The Clause Files: Waiver
A series breaking down common contract clauses and explaining why they’re included. After all, your contract clarity is out there.
Waiver. No waiver of any term or right in this Agreement shall be effective unless made in writing and signed by an authorized representative of the waiving party. The failure of either party to enforce any provision of this Agreement shall not be construed as a waiver or modification of such provision, or impairment of its right to enforce such provision or any other provision of this Agreement thereafter.
The waiver clause, a crucial component of a contract, serves as a clarifying mechanism that delineates the rights and obligations of the parties. When one party chooses to disregard a particular term or condition of the agreement, the waiver clause ensures that their decision does not permanently waive their right to enforce it in the future. This clause upholds the integrity of the contract, prevents unintended waivers, and mitigates legal disputes by explicitly stating that leniency or oversight does not forfeit rights permanently. It offers flexibility to parties, allowing them to exercise discretion without compromising the enforceability of the agreement.

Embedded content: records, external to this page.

One subsystem of blankName (saracardoso/Metabolic_Models), a genome-scale metabolic model of Homo sapiens: 19 reactions and 11 genes.

reaction | equation | compartment | EC | gene rule | PMID
MAR03301 | linoleoyl-CoA + O2 => H2O2 + trans,cis,cis-2,9,12-octadecatrienoyl-CoA | peroxisome | 1.3.3.6 | ACOX3 or ACOX1 | 8973539, 10407780, 11356167
MAR03302 | H2O + trans,cis,cis-2,9,12-octadecatrienoyl-CoA => (3S)-3-hydroxylinoleoyl-CoA | peroxisome | 4.2.1.17 | HADHA and EHHADH and ECI1 and ECI2 | 9920399, 10407780, 7923814, 9568246
MAR03304 | (3S)-3-hydroxylinoleoyl-CoA + NAD+ => 3-oxolinoleoyl-CoA + H+ + NADH | peroxisome | 1.1.1.35, 1.1.1.211 | ACAA1 and EHHADH and HSD17B4 | 7846063
MAR03305 | 3-oxolinoleoyl-CoA + CoA => acetyl-CoA + cis,cis-palmito-7,10-dienoyl-CoA | peroxisome | 2.3.1.16 | ACAA1 and MYO5B | 10407780, 9920399, 7923814, 9568246
MAR03306 | cis,cis-palmito-7,10-dienoyl-CoA + O2 => H2O2 + trans,cis,cis-2,7,10-hexadecatrienoyl-CoA | peroxisome | 1.3.3.6 | ACOX3 or ACOX1 | 8973539, 10407780, 11356167
MAR03307 | H2O + trans,cis,cis-2,7,10-hexadecatrienoyl-CoA => (3S)-3-hydroxy-cis,cis-palmito-7,10-dienoyl-CoA | peroxisome | 4.2.1.17 | HADHA and EHHADH and ECI1 and ECI2 | 9920399, 9568246, 7923814, 10407780, 7775433, 10407780
MAR03309 | (3S)-3-hydroxy-cis,cis-palmito-7,10-dienoyl-CoA + NAD+ => 3-oxo-cis,cis-7,10-hexadecadienoyl-CoA + H+ + NADH | peroxisome | 1.1.1.35, 1.1.1.211 | ACAA1 and EHHADH and HSD17B4 | 10407780, 7775433
MAR03310 | 3-oxo-cis,cis-7,10-hexadecadienoyl-CoA + CoA => acetyl-CoA + cis,cis-myristo-5,8-dienoyl-CoA | peroxisome | 2.3.1.16 | ACAA1 and MYO5B | 10407780, 9568246, 7923814, 9920399, 7775433, 10407780
MAR03311 | cis,cis-myristo-5,8-dienoyl-CoA + O2 => H2O2 + trans-2-cis,cis-5,8-tetradecatrienoyl-CoA | peroxisome | 1.3.3.6 | ACOX3 or ACOX1 | 8973539, 10407780, 11356167
MAR03312 | H2O + trans-2-cis,cis-5,8-tetradecatrienoyl-CoA => 3(S)-hydroxy-(5Z,8Z)-tetradecadienoyl-CoA | peroxisome | 4.2.1.17 | HADHA and EHHADH and ECI1 and ECI2 | 9920399, 10407780, 7923814, 9568246
MAR03314 | 3(S)-hydroxy-(5Z,8Z)-tetradecadienoyl-CoA + NAD+ => 3-oxo-cis,cis-5,8-tetradecadienoyl-CoA + H+ + NADH | peroxisome | 1.1.1.35, 1.1.1.211 | ACAA1 and EHHADH and HSD17B4 | 11451959
MAR03315 | 3-oxo-cis,cis-5,8-tetradecadienoyl-CoA + CoA => acetyl-CoA + cis,cis-3,6-dodecadienoyl-CoA | peroxisome | 2.3.1.16 | ACAA1 and MYO5B | 10407780, 9920399, 7923814, 9568246
MAR03316 | cis,cis-3,6-dodecadienoyl-CoA => trans,cis-lauro-2,6-dienoyl-CoA | peroxisome | 5.3.3.8 | HADHA and EHHADH and ECI1 and ECI2 | 10407780
MAR03317 | H2O + trans,cis-lauro-2,6-dienoyl-CoA => (3S)-3-hydroxydodec-cis-6-enoyl-CoA | peroxisome | 4.2.1.17 | HADHA and EHHADH and ECI1 and ECI2 | 9920399, 10407780, 7923814, 9568246
MAR03319 | (3S)-3-hydroxydodec-cis-6-enoyl-CoA + NAD+ => 3-oxolaur-6-cis-enoyl-CoA + H+ + NADH | peroxisome | 1.1.1.35, 1.1.1.211 | ACAA1 and EHHADH and HSD17B4 | -
MAR03320 | 3-oxolaur-6-cis-enoyl-CoA + CoA => 4-cis-decenoyl-CoA + acetyl-CoA | peroxisome | 2.3.1.16 | ACAA1 and MYO5B | 7923814, 9920399, 10407780, 9568246
MAR03321 | 4-cis-decenoyl-CoA => 2-trans-4-cis-decadienoyl-CoA + 2 H+ | peroxisome | 1.3.3.6 | ACOX3 or ACOX1 | 8973539, 10407780, 11356167
MAR03322 | 2-trans-4-cis-decadienoyl-CoA + H+ + NADH => NAD+ + trans-3-decenoyl-CoA | peroxisome | 1.3.1.34 | DECR1 or DECR2 | 7775433, 11356164
MAR03323 | (2E)-decenoyl-CoA <=> trans-3-decenoyl-CoA | peroxisome | 5.3.3.8 | HADHA and EHHADH and ECI1 and ECI2 | -

Genes: ACOX3, ACOX1, HADHA, EHHADH, ECI1, ECI2, ACAA1, HSD17B4, MYO5B, DECR1, DECR2

Subsystem: Beta oxidation of di-unsaturated fatty acids (n-6) (peroxisomal)
metacyc:photorespiration in Escherichia coli K-12
Subsystem of Escherichia coli str. K-12 substr. MG1655 (brsynth/rpExtractSink), a genome-scale metabolic model of Escherichia coli K-12. It holds 3 reactions and 4 genes.
The model file names no subsystems; reactions are grouped by the subsystem or pathway that their identifiers have in BiGG, VMH, KEGG or MetaCyc.

- H(+) + NADH + 3-hydroxypyruvate -> D-glycerate + NAD(+) in the cytoplasm. R5B628301 (EC 1.1.1.26, 1.1.1.29, 1.1.1.81), encoded by GHRA_ECOLI or GHRB_ECOLI. Rhea 17905, 17906; KEGG R01388; MetaNetX MNXR100325.
- D-glycerate + ATP -> H(+) + 3-phospho-D-glycerate + ADP in the cytoplasm. R4ED37718 (EC 2.7.1.31), encoded by GLXK2_ECOLI. Rhea 23516, 23517; KEGG R01514; MetaNetX MNXR100328.
- H2O + 2-phosphoglycolate -> glycolate + phosphate in the cytoplasm. RCF6F5C84 (EC 3.1.3.18), encoded by GPH_ECOLI. Rhea 14369, 14370; KEGG R01334; MetaNetX MNXR102543.

Genes: GLXK2_ECOLI, GHRA_ECOLI, GHRB_ECOLI, GPH_ECOLI
One subsystem of Shigella dysenteriae M131649 SEED model (ModelSEED/ProjectNotebooks), a genome-scale metabolic model of Shigella dysenteriae M131649: 5 reactions and 3 genes.

1. L-Tyrosine:2-oxoglutarate aminotransferase, EC 2.6.1.1
   2-Oxoglutarate + L-Tyrosine ⇌ L-Glutamate + p-hydroxyphenylpyruvate  (cytosol)
   Genes: peg.3065 or peg.612

2. L-Phenylalanine:2-oxoglutarate aminotransferase, EC 2.6.1.1
   2-Oxoglutarate + L-Phenylalanine ⇌ L-Glutamate + Phenylpyruvate  (cytosol)
   Genes: peg.3065 or peg.612

3. L-Aspartate:2-oxoglutarate aminotransferase, EC 2.6.1.57
   Oxaloacetate + Pretyrosine ⇌ L-Aspartate + Prephenate  (cytosol)
   Genes: peg.612

4. Prephenate:NADP+ oxidoreductase(decarboxylating), EC 1.3.1.13
   NADP + Prephenate → NADPH + CO2 + p-hydroxyphenylpyruvate  (cytosol)
   Genes: peg.4845

5. Prephenate:NAD+ oxidoreductase(decarboxylating), EC 1.3.1.12
   NAD + Prephenate → NADH + CO2 + p-hydroxyphenylpyruvate  (cytosol)
   Genes: peg.4845

Subsystem: Phenylalanine and Tyrosine Branches from Chorismate
indole-3-acetate mitochondrial transport via diffusion | Indole-3-acetate [cytosol] <=> Indole-3-acetate [mitochondria] | several | - | - | -
L-lactate transport, mitochondrial | H+ [cytosol] + L-Lactate [cytosol] => H+ [mitochondria] + L-Lactate [mitochondria] | several | - | - | -
Lysine mitochondrial transport via proton symport | H+ [cytosol] + L-Lysine [cytosol] => H+ [mitochondria] + L-Lysine [mitochondria] | several | - | - | -
histidine mitochondrial transport via proton symport | H+ [cytosol] + L-Histidine [cytosol] => H+ [mitochondria] + L-Histidine [mitochondria] | several | - | - | -
NMN mitochondrial transport via proton symport | H+ [cytosol] + Nicotinamide D-ribonucleotide [cytosol] => H+ [mitochondria] + Nicotinamide D-ribonucleotide [mitochondria] | several | - | - | -
panthetheine 4'-phosphate reversible mitochondrial transport | Pantetheine 4'-phosphate [cytosol] <=> Pantetheine 4'-phosphate [mitochondria] | several | - | - | -
Adenosine 3',5'-bisphosphate mitochondrial transport | Adenosine 3',5'-bisphosphate [cytosol] <=> Adenosine 3',5'-bisphosphate [mitochondria] | several | - | - | -
Phenylalanine mitochondrial transport via proton symport | H+ [cytosol] + L-Phenylalanine [cytosol] => H+ [mitochondria] + L-Phenylalanine [mitochondria] | several | - | - | -
PRPP reversible transport, mitochondrial | 5-Phospho-alpha-D-ribose 1-diphosphate [cytosol] <=> 5-Phospho-alpha-D-ribose 1-diphosphate [mitochondria] | several | - | - | -
Quinolinate reversible mitochondrial transport | Quinolinate [cytosol] <=> Quinolinate [mitochondria] | several | - | - | -
Riboflavin reversible mitochondrial transport | Riboflavin [cytosol] => Riboflavin [mitochondria] | several | - | - | -
tryptophan mitochondrial transport via proton symport | H+ [cytosol] + L-Tryptophan [cytosol] => H+ [mitochondria] + L-Tryptophan [mitochondria] | several | - | - | -
Farnesyl diphosphate transport into mitochondria | Farnesyl diphosphate [cytosol] <=> Farnesyl diphosphate [mitochondria] | several | - | - | -
2-Dehydro-3-deoxy-D-arabino-heptonate7-phohsphate mitochondrial transport via diffusion | 2-Dehydro-3-deoxy-D-arabino-heptonate 7-phosphate [cytosol] <=> 2-Dehydro-3-deoxy-D-arabino-heptonate 7-phosphate [mitochondria] | several | - | - | -
2-oxoadipate transport out of mitochondria via diffusion | 2-Oxoadipate [mitochondria] => 2-Oxoadipate [cytosol] | several | - | - | -
2-oxoadipate shuttle (cytosol/mitochondria) | 2-Oxoglutarate [cytosol] + 2-Oxoadipate [mitochondria] <=> 2-Oxoglutarate [mitochondria] + 2-Oxoadipate [cytosol] | several | - | PAS_chr3_0040 | -
2-oxodicarboylate transporter, mitochondrial | 2-Oxoglutarate [mitochondria] + Oxaloglutarate [cytosol] <=> 2-Oxoglutarate [cytosol] + Oxaloglutarate [mitochondria] | several | - | PAS_chr3_0040 | -
alpha-ketoglutarate/malate transporter | L-Malate [cytosol] + 2-Oxoglutarate [mitochondria] => 2-Oxoglutarate [cytosol] + L-Malate [mitochondria] | several | - | PAS_chr3_0040 | -
malate/succinate mitochondrial shuttle | L-Malate [cytosol] + Succinate [mitochondria] <=> L-Malate [mitochondria] + Succinate [cytosol] | several | - | PAS_chr1-1_0401 or PAS_chr4_0877 | -
citrate transport, mitochondrial | L-Malate [mitochondria] + Citrate [cytosol] <=> L-Malate [cytosol] + Citrate [mitochondria] | several | - | PAS_chr3_0177 or PAS_chr1-4_0420 or PAS_chr3_0769 | -
citrate transport, mitochondrial | Citrate [cytosol] + Phosphoenolpyruvate [mitochondria] <=> Phosphoenolpyruvate [cytosol] + Citrate [mitochondria] | several | - | PAS_chr3_0177 | -
citrate transport, mitochondrial | Isocitrate [mitochondria] + Citrate [cytosol] <=> Isocitrate [cytosol] + Citrate [mitochondria] | several | - | PAS_chr3_0177 or PAS_chr3_0769 | -
malate transport, mitochondrial | Phosphate [mitochondria] + L-Malate [cytosol] => Phosphate [cytosol] + L-Malate [mitochondria] | several | - | PAS_chr1-1_0402 or PAS_chr4_0877 | -
succinate transport, mitochondrial | Phosphate [mitochondria] + Succinate [cytosol] => Phosphate [cytosol] + Succinate [mitochondria] | several | - | PAS_chr4_0877 | -
succinate-fumarate transport, mitochondrial | Fumarate [mitochondria] + Succinate [cytosol] => Succinate [mitochondria] + Fumarate [cytosol] | several | - | PAS_chr4_0877 or PAS_chr4_0688 or PAS_chr2-1_0166 | -
fumarate reductase, cytosolic/mitochondrial | FADH2 [mitochondria] + Fumarate [cytosol] => FAD [mitochondria] + Succinate [cytosol] | several | 1.3.99.1 | PAS_chr3_0225 | -
3-(4-hydroxyphenyl)pyruvate mitochondrial transport via proton symport | H+ [cytosol] + 3-(4-Hydroxyphenyl)pyruvate [cytosol] => H+ [mitochondria] + 3-(4-Hydroxyphenyl)pyruvate [mitochondria] | several | - | - | -
3-Octaprenyl-4-hydroxybenzoate mitochondrial transport | 3-Hexaprenyl-4-hydroxybenzoate [cytosol] <=> 3-Hexaprenyl-4-hydroxybenzoate [mitochondria] | several | - | - | -
4-Aminobenzoate mitochondrial transport via diffusion | 4-Aminobenzoate [cytosol] <=> 4-Aminobenzoate [mitochondria] | several | - | - | -
O-acetylcarnintine transport into mitochondria via diffusion | O-Acetylcarnitine [cytosol] => O-Acetylcarnitine [mitochondria] | several | - | - | -
ADP/ATP transporter, mitochondrial | ADP [cytosol] + ATP [mitochondria] => ATP [cytosol] + ADP [mitochondria] | several | - | PAS_chr4_0210 | -
L-carnitine transport out of mitochondria via diffusion | Carnitine [mitochondria] => Carnitine [cytosol] | several | - | - | -
dhnpt mitochondrial transport | Dihydroneopterin [cytosol] <=> Dihydroneopterin [mitochondria] | several | 5.1.99. | - | -
Dihydropteroate mitochondrial transport via diffusion | Dihydropteroate [cytosol] <=> Dihydropteroate [mitochondria] | several | - | - | -
D-lactate transport, mitochondrial | H+ [cytosol] + D-Lactate [cytosol] => H+ [mitochondria] + D-Lactate [mitochondria] | several | - | - | -
D-lactate/pyruvate antiport, mitochondrial | Pyruvate [mitochondria] + D-Lactate [cytosol] <=> Pyruvate [cytosol] + D-Lactate [mitochondria] | several | - | - | -
pyruvate mitochondrial transport via proton symport | H+ [cytosol] + Pyruvate [cytosol] => H+ [mitochondria] + Pyruvate [mitochondria] | several | - | - | -
glycoaldehyde mitochondrial transport | Glycolaldehyde [cytosol] <=> Glycolaldehyde [mitochondria] | several | - | - | -
indole-3-acetaldehyde mitochondrial transport via diffusion | Indole-3-acetaldehyde [cytosol] <=> Indole-3-acetaldehyde [mitochondria] | several | - | - | -
pantothenate mitochondrial transport | (R)-Pantoate [cytosol] <=> (R)-Pantoate [mitochondria] | several | - | - | -
phosphatidate reversible transport, mitochondrial, yeast-specific | Phosphatidate, yeast-specific [cytosol] <=> Phosphatidate, yeast-specific [mitochondria] | several | - | - | -
phosphate transporter, mitochondrial | H+ [cytosol] + Phosphate [cytosol] <=> H+ [mitochondria] + Phosphate [mitochondria] | several | - | PAS_chr1-4_0615 | -
2-Methylbutanal transport (mitochondrial) | 2-Methylbutanal [cytosol] <=> 2-Methylbutanal [mitochondria] | several | - | - | -
2-methyl-1-butanol transport (mitochondrial) | 2-methyl-1-butanol [cytosol] <=> 2-methyl-1-butanol [mitochondria] | several | - | - | -
2-methylpropanal transport (mitochondrial) | 2-methylpropanal [cytosol] <=> 2-methylpropanal [mitochondria] | several | - | - | -
3-Hexaprenyl-4,5-dihydroxybenzoate transport, mitochondrial | 3-Hexaprenyl-4,5-dihydroxybenzoate [cytosol] <=> 3-Hexaprenyl-4,5-dihydroxybenzoate [mitochondria] | several | - | - | -
3-methylbutanal transport (mitochondrial) | 3-Methylbutanal [cytosol] <=> 3-Methylbutanal [mitochondria] | several | - | - | -
CTP/CMP antiport | 2 H+ [cytosol] + CTP [cytosol] + CMP [mitochondria] => 2 H+ [mitochondria] + CMP [cytosol] + CTP [mitochondria] | several | - | PAS_chr1-4_0423 | -
isoamyl alcohol transport (mitochondrial) | Isoamyl alcohol [cytosol] <=> Isoamyl alcohol [mitochondria] | several | - | - | -
isobutyl alcohol transport (mitochondrial) | Isobutyl alcohol [cytosol] <=> Isobutyl alcohol [mitochondria] | several | - | - | -
Tryptophol transport (mitochondrial) | Indole-3-ethanol [cytosol] <=> Indole-3-ethanol [mitochondria] | several | - | - | -
Isopentenyl diphosphate transport, mitochondrial | Isopentenyl diphosphate [cytosol] <=> Isopentenyl diphosphate [mitochondria] | several | - | - | -
Phenylacetaldehyde transport (mitochondrial) | Phenylacetaldehyde [cytosol] <=> Phenylacetaldehyde [mitochondria] | several | - | - | -
all-trans-Pentaprenyl diphosphate transport, mitochondrial | All trans Pentaprenyl diphosphate [cytosol] <=> All trans Pentaprenyl diphosphate [mitochondria] | several | - | - | -
Glutamate transport (uniporter), mitochondrial | L-Glutamate [cytosol] => L-Glutamate [mitochondria] | several | - | PAS_chr3_0434 | -
Thiamine diphosphate transport, mitochondria | Thiamine diphosphate [cytosol] => Thiamine diphosphate [mitochondria] | several | - | PAS_chr3_0756 | -
filtered-Reactions.tbl (DriesClose/Validation-PaRMMoSaHN): glycogen biosynthesis I (from ADP-D-Glucose)
Organism: an organism or community that the file does not name
8 reactions and 4 genes.

1. ATP:alpha-D-glucose-1-phosphate adenylyltransferase (rxn00695_c0), EC 2.7.7.27
   ATP + Glucose-1-phosphate <-> PPi + ADPglucose  (cytosol)
   Genes: BCPNCO_11465
   KEGG R00948; MetaNetX MNXR100243

2. glycogen synthase (ADPGlc) (rxn08615_c0), EC 2.4.1.21
   ADPglucose + glycogen(n-1) -> ADP + Glycogen  (cytosol)
   Genes: BCPNCO_11475

3. alpha-D-Glucose 1-phosphate 1,6-phosphomutase (rxn00704_c0), EC 5.4.2.2, 2.7.5.1
   Glucose-1-phosphate <-> D-glucose-6-phosphate  (cytosol)
   Genes: BCPNCO_11940
   KEGG R08639; MetaNetX MNXR102548

4. D-Ribose 1,5-phosphomutase (rxn00778_c0), EC 5.4.2.7, 2.7.5.6
   Ribose 1-phosphate <-> ribose-5-phosphate  (cytosol)
   Genes: BCPNCO_10615 or BCPNCO_11940
   MetaNetX MNXR106810

5. alpha-D-Hexose 1-phosphate 1,6-phosphomutase (rxn02379_c0), EC 5.4.2.2, 2.7.5.1
   alpha-D-Hexose 1-phosphate <-> alpha-D-Hexose 6-phosphate  (cytosol)
   Genes: BCPNCO_11940
   KEGG R03319; MetaNetX MNXR108091

6. alpha-D-glucose 1,6-phosphomutase (rxn12204_c0), EC 5.4.2.2, 2.7.5.1
   Glucose-1-phosphate <-> beta-D-Glucose 6-phosphate  (cytosol)
   Genes: BCPNCO_11940

7. D-Ribose 1,5-phosphomutase (rxn15115_c0), EC 5.4.2.7, 2.7.5.6
   Ribose 1-phosphate <-> alpha-D-Ribose 5-phosphate  (cytosol)
   Genes: BCPNCO_10615 or BCPNCO_11940

8. rxn90051_c0, EC 2.4.1.21
   H2O + 4 ATP + 4 Glucose-1-phosphate -> 4 PPi + 4 ADP + glycogen(n-1)  (cytosol)
   Genes: BCPNCO_11475
18510. r_YHR068W_peptide_translation
   1554 H2O + 777 ATP + 777 GTP + 31 Ala-tRNA(Ala) + 13 Arg-tRNA(Arg) + 15 Asn-tRNA(Asn) + 31 Asp-tRNA(Asp) + 7 Cys-tRNA(Cys) + 10 Gln-tRNA(Gln) + 24 Glu-tRNA(Glu) + 29 Gly-tRNA(Gly) + 8 His-tRNA(His) + 30 Ile-tRNA(Ile) + 29 Leu-tRNA(Leu) + 33 Lys-tRNA(Lys) + 16 Met-tRNA(Met) + 13 Phe-tRNA(Phe) + 15 Pro-tRNA(Pro) + 25 Ser-tRNA(Ser) + 17 Thr-tRNA(Thr) + 5 Trp-tRNA(Trp) + 12 Tyr-tRNA(Tyr) + 25 Val-tRNA(Val) => 1554 H+ + 1554 phosphate + 777 ADP + 777 GDP + 31 tRNA(Ala) + 13 tRNA(Arg) + 15 tRNA(Asn) + 31 tRNA(Asp) + 7 tRNA(Cys) + 10 tRNA(Gln) + 24 tRNA(Glu) + 29 tRNA(Gly) + 8 tRNA(His) + 30 tRNA(Ile) + 29 tRNA(Leu) + 33 tRNA(Lys) + 16 tRNA(Met) + 13 tRNA(Phe) + 15 tRNA(Pro) + 25 tRNA(Ser) + 17 tRNA(Thr) + 5 tRNA(Trp) + 12 tRNA(Tyr) + 25 tRNA(Val) + YHR068W_peptide  (cytoplasm)

18511. r_YHR072W_peptide_translation
   2930 H2O + 1465 ATP + 1465 GTP + 45 Ala-tRNA(Ala) + 31 Arg-tRNA(Arg) + 28 Asn-tRNA(Asn) + 30 Asp-tRNA(Asp) + 15 Cys-tRNA(Cys) + 21 Gln-tRNA(Gln) + 51 Glu-tRNA(Glu) + 48 Gly-tRNA(Gly) + 20 His-tRNA(His) + 42 Ile-tRNA(Ile) + 66 Leu-tRNA(Leu) + 41 Lys-tRNA(Lys) + 16 Met-tRNA(Met) + 42 Phe-tRNA(Phe) + 41 Pro-tRNA(Pro) + 51 Ser-tRNA(Ser) + 43 Thr-tRNA(Thr) + 17 Trp-tRNA(Trp) + 40 Tyr-tRNA(Tyr) + 44 Val-tRNA(Val) => 2930 H+ + 2930 phosphate + 1465 ADP + 1465 GDP + 45 tRNA(Ala) + 31 tRNA(Arg) + 28 tRNA(Asn) + 30 tRNA(Asp) + 15 tRNA(Cys) + 21 tRNA(Gln) + 51 tRNA(Glu) + 48 tRNA(Gly) + 20 tRNA(His) + 42 tRNA(Ile) + 66 tRNA(Leu) + 41 tRNA(Lys) + 16 tRNA(Met) + 42 tRNA(Phe) + 41 tRNA(Pro) + 51 tRNA(Ser) + 43 tRNA(Thr) + 17 tRNA(Trp) + 40 tRNA(Tyr) + 44 tRNA(Val) + YHR072W_peptide  (cytoplasm)

18512. r_YHR074W_peptide_translation
   2862 H2O + 1431 ATP + 1431 GTP + 42 Ala-tRNA(Ala) + 42 Arg-tRNA(Arg) + 32 Asn-tRNA(Asn) + 44 Asp-tRNA(Asp) + 19 Cys-tRNA(Cys) + 24 Gln-tRNA(Gln) + 43 Glu-tRNA(Glu) + 47 Gly-tRNA(Gly) + 16 His-tRNA(His) + 50 Ile-tRNA(Ile) + 73 Leu-tRNA(Leu) + 37 Lys-tRNA(Lys) + 22 Met-tRNA(Met) + 30 Phe-tRNA(Phe) + 34 Pro-tRNA(Pro) + 49 Ser-tRNA(Ser) + 35 Thr-tRNA(Thr) + 10 Trp-tRNA(Trp) + 25 Tyr-tRNA(Tyr) + 41 Val-tRNA(Val) => 2862 H+ + 2862 phosphate + 1431 ADP + 1431 GDP + 42 tRNA(Ala) + 42 tRNA(Arg) + 32 tRNA(Asn) + 44 tRNA(Asp) + 19 tRNA(Cys) + 24 tRNA(Gln) + 43 tRNA(Glu) + 47 tRNA(Gly) + 16 tRNA(His) + 50 tRNA(Ile) + 73 tRNA(Leu) + 37 tRNA(Lys) + 22 tRNA(Met) + 30 tRNA(Phe) + 34 tRNA(Pro) + 49 tRNA(Ser) + 35 tRNA(Thr) + 10 tRNA(Trp) + 25 tRNA(Tyr) + 41 tRNA(Val) + YHR074W_peptide  (cytoplasm)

A custom-tailored waiver clause ensures that the language aligns with the unique terms, risks, and obligations of the agreement. It provides clarity on what rights can or cannot be waived, under what conditions, and whether waivers must be in writing. By avoiding generic or ambiguous terms, it helps protect the parties and reduces the risk of disputes. Ultimately, a custom waiver reflects the intent of the agreement and ensures that it is effective.